The one-layered cake often comes with a thick layer of frosting on top, too. It’s a no-fuss, no-frills dessert that easily feeds a crowd. While it makes sense for big celebrations, it’s a good choice for smaller ones too ― because sometimes leftover cake can taste even better the next day! Follow along with this step-by-step tutorial and learn how to make this popsicle sheet cake just in time for summer.
- Baked rectangular cake, about 9×13 in (recipe below)
- Vanilla frosting (recipe below)
- Food coloring
- Offset spatula
Step 1: Remove cooled 9×13 inch cake from pan. Carefully move the cake to a large cake board or a cutting board.
Step 2: Mix food coloring into the frosting and stir until desired popsicle color is reached.
Step 3: If desired, level the cake into two layers and fill with vanilla frosting (optional).
Step 4: Use a knife to cut a curve out of one corner of the cake to make it appear like a bite has been taken out.
Step 5: Cover the entire cake with a thin layer of frosting, or a crumb coat. Refrigerate at least 30 minutes.
Step 6: Apply another thick layer of frosting to the cake, smoothing along the top and sides with the spatula.
Step 7: Cut a strip of cardboard about 2×5 inches with one end curved. Insert the straight end into the uncut end of the cake to resemble a popsicle stick.
Simple Vanilla Sheet Cake
I come from a family of cake eaters – we love any form of it. But sheet cakes are always a big win because they are so easy to make and you can get creative with them. I…
- For the Cake:
- butter: 1/2 cup, room temperature
- all-purpose flour: 1 1/2 cups
- baking powder: 2 1/2 teaspoons
- granulated sugar: 1 cups
- salt: 1/2 teaspoon
- milk: 3 Tablespoons
- egg whites: 4
- vanilla: 2 teaspoons
- For the Frosting:
- butter: 2 cups, room temperature
- powdered sugar: 3-4 cups
- vanilla extract: 2 teaspoons
- Food coloring, optional
For the cake:
- Preheat the oven 350 degrees F. Spray a 9x13 in baking pan with cooking spray and set aside.
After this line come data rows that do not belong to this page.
Organism: Salix brachista. Proteins placed by automatic annotation (unreviewed entries).

Member: L-gulonolactone oxidase (EC 1.1.3.8). Genes: DKX38_027914 (A0A5N5J489), DKX38_003065 (A0A5N5NPQ0)
  L-gulono-1,4-lactone + O2 = L-ascorbate + H2O2 + H(+) [RHEA:32363]
Other members. Genes: DKX38_023682 (A0A5N5JPX8)

Pathway: L-ascorbate biosynthesis (cofactor biosynthesis) in Salix brachista.
# Pyruvate metabolism - Ornithinimicrobium pratense
KEGG pathway serw00620
Organism: Ornithinimicrobium pratense (Prokaryotes > Bacteria > Actinomycetota > Ornithinimicrobium)
Class: Metabolism > Carbohydrate metabolism

Pyruvate oxidation, pyruvate => acetyl-CoA (module M00307, complete in this genome)
1) Pyruvate + Thiamin diphosphate => 2-(alpha-Hydroxyethyl)thiamine diphosphate. Pyruvate + Thiamin diphosphate <=> 2-(alpha-Hydroxyethyl)thiamine diphosphate + CO2 (R00014, EC 1.2.4.1). Catalysed by pyruvate dehydrogenase E1 component: aceE (FY030_09130).
2) 2-(alpha-Hydroxyethyl)thiamine diphosphate + Enzyme N6-(lipoyl)lysine <=> [Dihydrolipoyllysine-residue acetyltransferase] S-acetyldihydrolipoyllysine + Thiamin diphosphate (R03270, EC 1.2.4.1). Catalysed by pyruvate dehydrogenase E1 component: aceE.
3) [Dihydrolipoyllysine-residue acetyltransferase] S-acetyldihydrolipoyllysine <=> Acetyl-CoA + Enzyme N6-(dihydrolipoyl)lysine. Acetyl-CoA + Enzyme N6-(dihydrolipoyl)lysine <=> CoA + [Dihydrolipoyllysine-residue acetyltransferase] S-acetyldihydrolipoyllysine (R02569, EC 2.3.1.12). Catalysed by pyruvate dehydrogenase E2 component (dihydrolipoyllysine-residue acetyltransferase): sucB (FY030_05380).
* Alternative to steps 1-3: Pyruvate => Acetyl-CoA. Pyruvate + CoA + NAD+ <=> Acetyl-CoA + CO2 + NADH + H+ (R00209, EC 1.2.1.104). Catalysed by pyruvate dehydrogenase E1 component: aceE; dihydrolipoyl dehydrogenase: lpdA (FY030_05385), lpdA (FY030_13690); pyruvate dehydrogenase E2 component (dihydrolipoyllysine-residue acetyltransferase): sucB. Alternatively: 2 Reduced ferredoxin + Acetyl-CoA + CO2 + 2 H+ <=> 2 Oxidized ferredoxin + Pyruvate + CoA (R01196, EC 1.2.7.11). Catalysed by 2-oxoglutarate/2-oxoacid ferredoxin oxidoreductase subunit beta: FY030_12335.
4) Enzyme N6-(dihydrolipoyl)lysine <=> Enzyme N6-(lipoyl)lysine. Enzyme N6-(dihydrolipoyl)lysine + NAD+ <=> Enzyme N6-(lipoyl)lysine + NADH + H+ (R07618, EC 1.8.1.4). Catalysed by dihydrolipoyl dehydrogenase: lpdA.

Phosphate acetyltransferase-acetate kinase pathway, acetyl-CoA => acetate (module M00579, complete in this genome)
1) Acetyl-CoA <=> Acetyl phosphate. Acetyl-CoA + Orthophosphate <=> CoA + Acetyl phosphate (R00230, EC 2.3.1.8). Catalysed by phosphate acetyltransferase: FY030_07240.
2) Acetyl phosphate <=> Acetate. ATP + Acetate <=> ADP + Acetyl phosphate (R00315, EC 2.7.2.1). Catalysed by acetate kinase: FY030_07235.

CAM (Crassulacean acid metabolism), dark (module M00168, complete in this genome)
1) Phosphoenolpyruvate + CO2 => Oxaloacetate. Orthophosphate + Oxaloacetate <=> H2O + Phosphoenolpyruvate + CO2 (R00345, EC 4.1.1.31). Catalysed by phosphoenolpyruvate carboxylase: FY030_03870, FY030_10205.
2) Oxaloacetate <=> (S)-Malate. (S)-Malate + NAD+ <=> Oxaloacetate + NADH + H+ (R00342, EC 1.1.1.37). Catalysed by malate dehydrogenase: FY030_10785.

Further reactions
* Phosphoenolpyruvate => Pyruvate. ATP + Pyruvate <=> ADP + Phosphoenolpyruvate (R00200, EC 2.7.1.40). Catalysed by pyruvate kinase: pyk (FY030_08610).
* Acetyl phosphate => Acetate. Acetyl phosphate + H2O <=> Acetate + Orthophosphate (R00317, EC 3.6.1.7). Catalysed by acylphosphatase: FY030_09950.
* Acetate <=> Acetyl-CoA. ATP + Acetate + CoA <=> ADP + Acetyl-CoA + Orthophosphate (R00229, EC 6.2.1.13). Catalysed by acetate---CoA ligase (ADP-forming): FY030_15405.
* Acetate <=> Acetyl adenylate. ATP + Acetate <=> Diphosphate + Acetyl adenylate (R00316, EC 6.2.1.1). Catalysed by acetyl-CoA synthetase: FY030_06925, acs (FY030_15280).
* Acetyl adenylate <=> Acetyl-CoA. Acetyl adenylate + CoA <=> AMP + Acetyl-CoA (R00236, EC 6.2.1.1). Catalysed by acetyl-CoA synthetase: FY030_06925, acs.
* Acetyl-CoA => Acetoacetyl-CoA. 2 Acetyl-CoA <=> CoA + Acetoacetyl-CoA (R00238, EC 2.3.1.9). Catalysed by acetyl-CoA C-acetyltransferase: FY030_02615, FY030_03100, FY030_12130.
* Acetyl-CoA => (S)-Malate. (S)-Malate + CoA <=> Acetyl-CoA + H2O + Glyoxylate (R00472, EC 2.3.3.9). Catalysed by malate synthase: aceB (FY030_09485), FY030_09890.
* (S)-Malate <=> Pyruvate. (S)-Malate + NAD+ <=> Pyruvate + CO2 + NADH + H+ (R00214, EC 1.1.1.38). Catalysed by malate dehydrogenase (oxaloacetate-decarboxylating): FY030_10170.
* Acetyl-CoA => Malonyl-CoA. ATP + Acetyl-CoA + HCO3- <=> ADP + Orthophosphate + Malonyl-CoA (R00742, EC 6.4.1.2). Catalysed by acetyl-CoA/propionyl-CoA/long-chain acyl-CoA carboxylase, biotin carboxylase, biotin carboxyl carrier protein: FY030_10630.
* (R)-Lactate => Pyruvate. (R)-Lactate + Acceptor <=> Pyruvate + Reduced acceptor (R00297, EC 1.1.99.6). Catalysed by D-lactate dehydrogenase: FY030_03430.
* Phosphoenolpyruvate => Pyruvate. Nucleoside triphosphate + Pyruvate <=> NDP + Phosphoenolpyruvate (R02320, EC 2.7.1.40). Catalysed by pyruvate kinase: pyk.
* Oxaloacetate <=> Phosphoenolpyruvate. GTP + Oxaloacetate <=> GDP + Phosphoenolpyruvate + CO2 (R00431, EC 4.1.1.32). Catalysed by phosphoenolpyruvate carboxykinase (GTP): FY030_13900.
* Oxaloacetate <=> Phosphoenolpyruvate. ITP + Oxaloacetate <=> IDP + Phosphoenolpyruvate + CO2 (R00726, EC 4.1.1.32). Catalysed by phosphoenolpyruvate carboxykinase (GTP): FY030_13900.
* (S)-Malate <=> Fumarate. (S)-Malate <=> Fumarate + H2O (R01082, EC 4.2.1.2). Catalysed by fumarate hydratase, class II: fumC (FY030_09425).
* (S)-Lactate => Pyruvate. (S)-Lactate + 2 Ferricytochrome c <=> Pyruvate + 2 Ferrocytochrome c + 2 H+ (R00196, EC 1.1.2.3). Catalysed by L-lactate dehydrogenase (cytochrome): FY030_07105.
* (S)-Lactate <=> Pyruvate. (S)-Lactate + NAD+ <=> Pyruvate + NADH + H+ (R00703, EC 1.1.1.27). Catalysed by L-lactate dehydrogenase: FY030_05240.
* Acetaldehyde <=> Acetate. Acetaldehyde + NAD+ + H2O <=> Acetate + NADH + H+ (R00710, EC 1.2.1.3). Catalysed by aldehyde dehydrogenase (NAD+): FY030_06990.
* Ethanol <=> Acetaldehyde. Ethanol + NAD+ <=> Acetaldehyde + NADH + H+ (R00754, EC 1.1.1.1). Catalysed by alcohol dehydrogenase, propanol-preferring: FY030_04600.
* (R)-S-Lactoylglutathione => (R)-Lactate. (R)-S-Lactoylglutathione + H2O <=> Glutathione + (R)-Lactate (R01736, EC 3.1.2.6). Catalysed by hydroxyacylglutathione hydrolase: FY030_07410.

Compounds on the map
Pyruvate; Acetyl-CoA; Acetate; Oxaloacetate; Succinate; Formate; Thiamin diphosphate; Phosphoenolpyruvate; Malonyl-CoA; Acetaldehyde; Fumarate; (S)-Malate; (S)-Lactate; Acetyl phosphate; (R)-Lactate; Acetoacetyl-CoA; (S)-Lactaldehyde; Ethanol; Methylglyoxal; (R)-Lactaldehyde; (R)-2-Hydroxybutane-1,2,4-tricarboxylate; (R)-2-Ethylmalate; alpha-Isopropylmalate; Acetylenedicarboxylate; (R)-S-Lactoylglutathione; 2-Hydroxyethylenedicarboxylate; 2-(alpha-Hydroxyethyl)thiamine diphosphate; Acetyl adenylate; 2-Propylmalate; Enzyme N6-(lipoyl)lysine; Enzyme N6-(dihydrolipoyl)lysine; [Dihydrolipoyllysine-residue acetyltransferase] S-acetyldihydrolipoyllysine

Modules complete in this genome
* Phosphate acetyltransferase-acetate kinase pathway, acetyl-CoA => acetate (M00579)
* CAM (Crassulacean acid metabolism), dark (M00168)
* Pyruvate oxidation, pyruvate => acetyl-CoA (M00307)

Related pathways
* Glycolysis / Gluconeogenesis; Citrate cycle (TCA cycle); Fatty acid biosynthesis; Alanine, aspartate and glutamate metabolism; Glycine, serine and threonine metabolism; Valine, leucine and isoleucine biosynthesis; Lysine biosynthesis; Glyoxylate and dicarboxylate metabolism; Propanoate metabolism; Butanoate metabolism; Nicotinate and nicotinamide metabolism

- In the bowl of your mixer, beat the butter until light and fluffy, about 2 minutes.
- Add the dry ingredients and mix until crumbly. Scrape the bowl as needed.
- In a separate bowl, mix together the egg whites, milk and vanilla
- Mixing on low speed, slowly add the wet ingredients to the dry. Scrape the bowl and mix until just combined
- Pour batter into prepared pan and bake for 25-30 minutes until a toothpick inserted into the center comes out clean
- Let cool for 30 minutes before carefully removing from the pan. Let cool completely before frosting.
For the frosting:
- In your mixing bowl, beat the butter until smooth and fluffy (about 2-3 minutes)
- Mix in the powdered sugar one cup at a time and scrape the bowl as you go
- Add the vanilla and continue beating for another minute until the frosting is smooth and fluffy. Mix in food coloring until desired color is reached.